In order to curate a new exhibit of local Native American objects at the Hamilton Library, Colgate students Gillian Weaver ‘14 and Lilyan Jones ‘13, sorted through thousands of artifacts in the university’s Longyear Museum of Anthropology.
The result of their semester-long exploration of the Longyear collection is “Local Legacies: A look at the Material Culture of Indigenous Peoples in the Hamilton, N.Y. Area.”
“We have things that go from 10,000 BC to the present,” said Jones, a double major in sociology/anthropology and Native American studies.
Archaeological and contemporary objects curated by Weaver and Jones reveal a local history of Native Americans from long before European contact, with early stone tools, to contemporary Haudenosaunee (Iroquois) culture today.
Jones, who came to Colgate from the Cattaraugus Indian Reservation, near Buffalo N.Y., has a special connection to at least one of the collection’s objects — a statue, titled “Indian with Fan” was made by her father, Peter B. Jones, an Onodaga artist.
Weaver who is from Milwaukee, Wis., said the library exhibit is unique in that all of the objects are from Hamilton and surrounding townships. Assembling the exhibit was a hands-on experience that gave Jones and Weaver an appreciation of the painstaking detail that is required for museum curatorial work.

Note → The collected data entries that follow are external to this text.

Names used:
- 3,4-dihydroxyphenylalanine carboxylase; Rattus norvegicus [Ishida 2002]
- 3,4-Dihydroxyphenylalanine decarboxylase; Mus musculus, Tribolium castaneum [Lopez-Contreras 2008, Arakane 2009]
- 5-hydroxytryptophan hydroxylase; Mus musculus, Homo sapiens, Rattus norvegicus [Hadjiconstantinou 2008]
- 5HTP decarboxylase; Locusta migratoria [Nagy 2002]
- AAAC; Mus musculus [Duchemin 2010]
- AAAD; Macaca mulatta, Mus musculus, Homo sapiens, Rattus norvegicus [DeJesus 2005, Neff 2006, Hadjiconstantinou 2008, Ide 2010]
- AACD; Homo sapiens [Hofto 2008]
- AADC; Rattus norvegicus, Mus musculus, Drosophila melanogaster, Sus scrofa, Solanum lycopersicum, Cinchona calisaya, Catharanthus roseus, Cinchona officinalis, Camptotheca acuminata, Homo sapiens, Caenorhabditis elegans, Felis catus, Macaca mulatta, Callithrix jacchus, Vitis vinifera x Vitis riparia, Azumapecten farreri, Ascaris suum [Husebye 2000, Ishida 2002, Poulikakos 2001, Mura 2000, Facchini 2000, Hare 2004, Sun 2004, Doroudchi 2005, Brust 2004, Kubovcakova 2004, Bratland 2007, Kitahama 2007, Weihe 2006, Seta 2007, Candeloro 2007, Tehranian 2006, Verbeek 2007, Kokkinou 2008, Avgeris 2008, Ito 2008, Lee 2008, Jin 2008, Matsushita 2009, Lopez-Contreras 2008, Manegold 2009]
- AADC; further papers [Moreira-Rodrigues 2009, Cunningham 2008, Buck 2008, Vassiliou 2008, Blechingberg 2010, Gil 2010, Tayarani-Binazir 2010, Kitahama 2009, Allen 2010, Allen 2009, Chalatsa 2011a, Pan 2012, Zhou 2011, Hoefig 2012, Chaudhuri 1988, Bertoldi 2014, Ren 2017, Portaro 2018, Sanchez-Jimenez 2016]
- AADC1A; Solanum lycopersicum [Tieman 2006]
- AADC1B; Solanum lycopersicum [Tieman 2006]
- AADC393 (isoform); Sus scrofa [Blechingberg 2010]
- AADC438 (isoform); Sus scrofa [Blechingberg 2010]
- AADC486 (isoform); Sus scrofa [Blechingberg 2010]
- Alt-DDC (alternative DDC protein isoform); Homo sapiens [Chalatsa 2011a]
- aromatic acid acid decarboxylase; Macaca mulatta [Weihe 2006]
- Aromatic amino acid decarboxylase; Dirofilaria immitis, Rattus norvegicus, Homo sapiens, Gallus gallus, Didelphis aurita, Vitis vinifera x Vitis riparia [Tang 2001, Tehranian 2006, Hofto 2008, Buck 2008, da Silva 2009, Pan 2012]
- aromatic amino acid decarboxylase 1A; Solanum lycopersicum [Tieman 2006]
- aromatic amino acid decarboxylase 1B; Solanum lycopersicum [Tieman 2006]
- Aromatic L-amino acid decarboxylase; Rattus norvegicus, Penicillium raistrickii, Homo sapiens, Mus musculus, Micrococcus percitreus [Husebye 2000, Ishida 2002, Niedens 1999, Siaterli 2003, Mura 2000, Verbeek 2007, Kokkinou 2008, Avgeris 2008, Hadjiconstantinou 2008, Ito 2008, Lee 2008, Jin 2008, Matsushita 2009, Lopez-Contreras 2008, Manegold 2009, Moreira-Rodrigues 2009, Cunningham 2008, Vassiliou 2008, Eberling 2008, Duchemin 2010, Nakazawa 1981b, Nakazawa 1985, Nakazawa 1987b, Nakazawa 1974b, Ren 2017]
- Aromatic L-amino acid decarboxylase; further papers [Sanchez-Jimenez 2016]
- aromatic L-aminoacid decarboxylase; Homo sapiens [Portaro 2018]
- aromatic-L-amino-acid decarboxylase; Mus musculus [Poulikakos 2001]
- CrTDC; Catharanthus roseus [Facchini 2000]
- DDC; Sus scrofa, Ceratitis capitata, Tenebrio molitor, Homo sapiens, Drosophila melanogaster, Aedes aegypti, Bombyx mori, Manduca sexta, Mythimna separata, Mamestra brassicae, Anopheles gambiae, Mus musculus, Oryzias latipes, Gallus gallus, Didelphis aurita, Tribolium castaneum, Azumapecten farreri, Danio rerio, Rattus norvegicus [Borri Voltattorni 2002, Bertoldi 2000, Bertoldi 2003, Poulikakos 2002, Kim 2000, Siaterli 2003, Facchini 2000, Hodgetts 2006, Wafa 2007, Uccella 2006, Margiotti 2007, Bertoldi 2008, Kokkinou 2008, Avgeris 2008, Paskewitz 2008, Sideri 2008, Traeger 2008, Lopez-Contreras 2008, Fujimori 2009, Menheniott 2008, Davis 2008, Vassiliou 2008, Bertoldi 2009, Lin 2010, Ide 2010]
- DDC; further papers [Hiruma 2009, da Silva 2009, Arakane 2009, Kokkinou 2009, Giegling 2009, Kontos 2010, Lin 2011, Chalatsa 2011a, Chalatsa 2011b, Zhou 2011, Zhou 2012, Shih 2013, Bertoldi 2014, Portaro 2018, Sanchez-Jimenez 2016]
- DDC (human DDC gene undergoes complex processing leading to the formation of multiple mRNA isoforms. Alternative splicing within its 5'-untranslated region leads to the formation of two mRNA types, neural (N1 exon) and non-neural (L1 exon) type. Neural type DDC transcript which lacks exon 3 and the alternative 37 kD alt-DDC protein isoform which lacks exons 10-15 but includes an alternative exon 10 in human peripheral leukocytes.); Homo sapiens [Kokkinou 2008]
- Di-ADC; Dirofilaria immitis [Tang 2001]
- dopa decarboxilase; Homo sapiens [Sanchez-Jimenez 2016]
- DOPA decarboxylase; Sus scrofa, Tenebrio molitor, Locusta migratoria, Drosophila melanogaster, Aedes aegypti, Ceratitis capitata, Bombyx mori, Manduca sexta, Mythimna separata, Mamestra brassicae, Homo sapiens, Mus musculus, Rattus norvegicus, Anopheles gambiae, Oryzias latipes, Callithrix jacchus, Azumapecten farreri [Borri Voltattorni 2002, Bertoldi 2000, Bertoldi 2003, Kim 2000, Nagy 2002, Hodgetts 2006, Uccella 2006, Verbeek 2007, Bertoldi 2008, Hadjiconstantinou 2008, Paskewitz 2008, Sideri 2008, Traeger 2008, Fujimori 2009, Menheniott 2008, Davis 2008, Bertoldi 2009, Lin 2010, Ide 2010, Tayarani-Binazir 2010, Hiruma 2009, Allen 2010, Allen 2009, Giegling 2009, Zhou 2011]
- DOPA decarboxylase; further papers [Barboni 1981, Bertoldi 2014]
- DOPA/5HTP decarboxylase; Locusta migratoria [Nagy 2002]
- dopamine decarboxylase; Homo sapiens [Portaro 2018]
- EC 4.1.1.26 (formerly); Drosophila melanogaster, Aedes aegypti, Ceratitis capitata, Bombyx mori, Manduca sexta, Mythimna separata, Mamestra brassicae, Tenebrio molitor [Hodgetts 2006]
- EC 4.1.1.27 (formerly); Solanum lycopersicum, Cinchona calisaya, Catharanthus roseus, Cinchona officinalis, Camptotheca acuminata [Facchini 2000]
- HsDDC; Homo sapiens [Facchini 2000]
- L-3,4-Dihydroxyphenylalanine decarboxylase; Homo sapiens [Siaterli 2003, Kokkinou 2008, Kokkinou 2009]
- L-amino acid decarboxylase; Drosophila melanogaster, Sus scrofa, Solanum lycopersicum, Cinchona calisaya, Catharanthus roseus, Cinchona officinalis, Camptotheca acuminata, Homo sapiens, Ascaris suum, Rattus norvegicus [Facchini 2000, Chaudhuri 1988, Ren 2017]
- L-amino-acid decarboxylase; Rattus norvegicus [Gil 2010]
- L-aromatic aminoacid decarboxylase; Sus scrofa [Barboni 1981]
- L-DOPA decarboxylase; Ceratitis capitata, Mus musculus, Homo sapiens, Drosophila melanogaster, Sus scrofa, Gallus gallus, Didelphis aurita, Azumapecten farreri [Poulikakos 2002, Poulikakos 2001, Siaterli 2003, Facchini 2000, Wafa 2007, Margiotti 2007, Kokkinou 2008, Avgeris 2008, Vassiliou 2008, da Silva 2009, Kokkinou 2009, Kontos 2010, Lin 2011, Chalatsa 2011a, Chalatsa 2011b, Zhou 2011]
- L-Tryptophan decarboxylase; Solanum lycopersicum, Cinchona calisaya, Catharanthus roseus, Cinchona officinalis, Camptotheca acuminata [Facchini 2000, Sangwan 1998]
- neural-type DDC (isoform); Homo sapiens [Chalatsa 2011a]
- non-neural DDC (isoform); Homo sapiens [Chalatsa 2011a]
- PP_2552; Pseudomonas putida [Koyanagi 2012]
- TDC; Solanum lycopersicum, Cinchona calisaya, Catharanthus roseus, Cinchona officinalis, Camptotheca acuminata, Nicotiana tabacum, Oryza sativa, Mitragyna speciosa [Facchini 2000, Di Fiore 2002, Campos-Tamayo 2008, Ishihara 2011, Charoonratana 2013, Pandey 2016, Liu 2014, Sangwan 1998, Soltani 2020]
- TDC2; Camptotheca acuminata [Facchini 2000]
- Tenebrio Dopa decarboxylase; Tenebrio molitor [Kim 2000]
- Trp decarboxylase; Nicotiana tabacum [Di Fiore 2002]
- Tryptophan decarboxylase; Nicotiana tabacum, Catharanthus roseus, Mus musculus, Homo sapiens, Rattus norvegicus, Oryza sativa [Di Fiore 2002, Campos-Tamayo 2008, Hadjiconstantinou 2008, Ishihara 2011, Pandey 2016, Liu 2014, Soltani 2020]
- tryptophan decarboxylase-1; Camptotheca acuminata [Facchini 2000]
- tryptophan decarboxylase-2; Camptotheca acuminata [Facchini 2000]
- Tydc9; Papaver somniferum [Torrens-Spence 2013a, Torrens-Spence 2013b]
Functional Networking of Human Divergently Paired Genes (DPGs)
Functional Networking of Human Divergently Paired Genes (DPGs). Bin Xie, et al. PLoS One. 2013;8(10):e78896. PMC3815023, F2

Three DPGs are 4998 (ORC1)-84950 (PRPF38A), 246184 (CDC26)-9128(PRPF4), and 10189 (ALYREF)-51529 (APC11). These six genes act as bridges in the regulation between DNA replication, proteolysis, RNA splicing, and cell cycle; the figure is drawn based on KEGG pathway mapping tool.

Possible Homo sapiens genes, matched automatically to the figure's text: STAP1, STAP2, SMAD4, SKP2, CDC20, BUB1, BUB3, PCNA, CDK2, CDC6, MYT1, SNU13, PUF60, CHERP, ISY1, CCDC12, MAGOH, RBM22, AQR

“I guess we thought it shouldn’t be so difficult, but there are always small little problems that you have to correct. Curating the exhibit gave us a better understanding of how it’s not just finding objects, it’s writing text, figuring out how to hang things and display them, and making signage,” Weaver said.
Jordan Kerber, professor of anthropology and Native American studies, said Weaver and Jones chose objects from the Longyear that would best teach about local Native Americans in the past and present.
“The Longyear collection is, I would say, the best and most comprehensive collection of Iroquois materials, especially Oneida, in the region,” Kerber said. “It has been tremendous, not just as a resource for the community, but for Colgate students. Every course I teach at Colgate includes some aspect of that collection.”
The exhibition is sponsored by the Hamilton Historical Commission and Colgate’s Native American Studies Program, and will remain open for viewing through the summer at 13 Broad Street, according to Joan Prindle, commission chairman.
“It’s a perfect fit for the students, and it helps us out,” Prindle said.